On May 5 1788 Parliament refused to leave the building, angered by the king's demands that they hand over two of their members for questioning. Parliament too however grew unpopular as the Revolution unfolded. It was dismissed in 1790 and the gates of the Conciergerie were thrown open.
The Reign of Terror
In August 1792 a group of revolutionaries, The first Paris Commune, seized the building and took control of the government. A series of bloody executions followed, The September Massacres. Anyone suspected of being upper class or opposed to the revolution was killed, a total of 1,300 prisoners in just four days. This was the beginning of what is now known as the Reign of Terror.

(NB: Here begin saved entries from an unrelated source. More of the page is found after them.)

A KEGG organism pathway
Organism: Delftia acidovorans (Prokaryotes > Bacteria > Betaproteobacteria > Delftia)

Reactions:
dTDP-glucose => dTDP-4-oxo-6-deoxy-D-glucose. dTDP-glucose <=> dTDP-4-oxo-6-deoxy-D-glucose + H2O (R06513, EC 4.2.1.46). Catalysed by dTDP-glucose 4,6-dehydratase: Daci_1275.
(S)-4-Hydroxymandelate => 4-Hydroxyphenylglyoxylate. (S)-4-Hydroxymandelate + Oxygen <=> 4-Hydroxyphenylglyoxylate + Hydrogen peroxide (R06633, EC 1.1.3.46). Catalysed by 4-hydroxymandelate oxidase: Daci_4620.

The pathway described above: Biosynthesis of vancomycin group antibiotics - Delftia acidovorans
KEGG pathway dac01055
Class: Metabolism > Metabolism of terpenoids and polyketides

A Revolutionary Tribunal was created to deal with suspected enemies of the revolution. They took up base in the Grand Hall, renaming it the Hall of Liberty, and sentencing 2,780 people to death in 780 days. Most famous amongst their verdicts is the decision on 16 October 1793 to send Marie-Antoinette, former queen of France, to the guillotine.
In 1794 the more moderate revolutionaries turned on their leader, Robespierre. Fearing for their safety, they executed him, along with the head of the Tribunal, which they then disbanded.
The Conciergerie into the Modern Day
The death sentence continued to be given frequently at the Conciergerie over the years that followed. As seen above, the more moderate revolutionaries still believed in capital punishment, as did the monarchy who, having been restored to power in 1814, soon killed off many of the surviving revolutionaries.
Despite several restorations and additions to the building, the Conciergerie remained a gruesome place. It continued to function as a prison until 1934 and is today a historical monument, a stunning castle in the centre of Paris, and a grizzly reminder of the city's history.
It can be visited between 9.30am-6.00pm daily. Admission costs 11.5€ but is free if you are 25 and under or disabled. Bookings must be made in advance.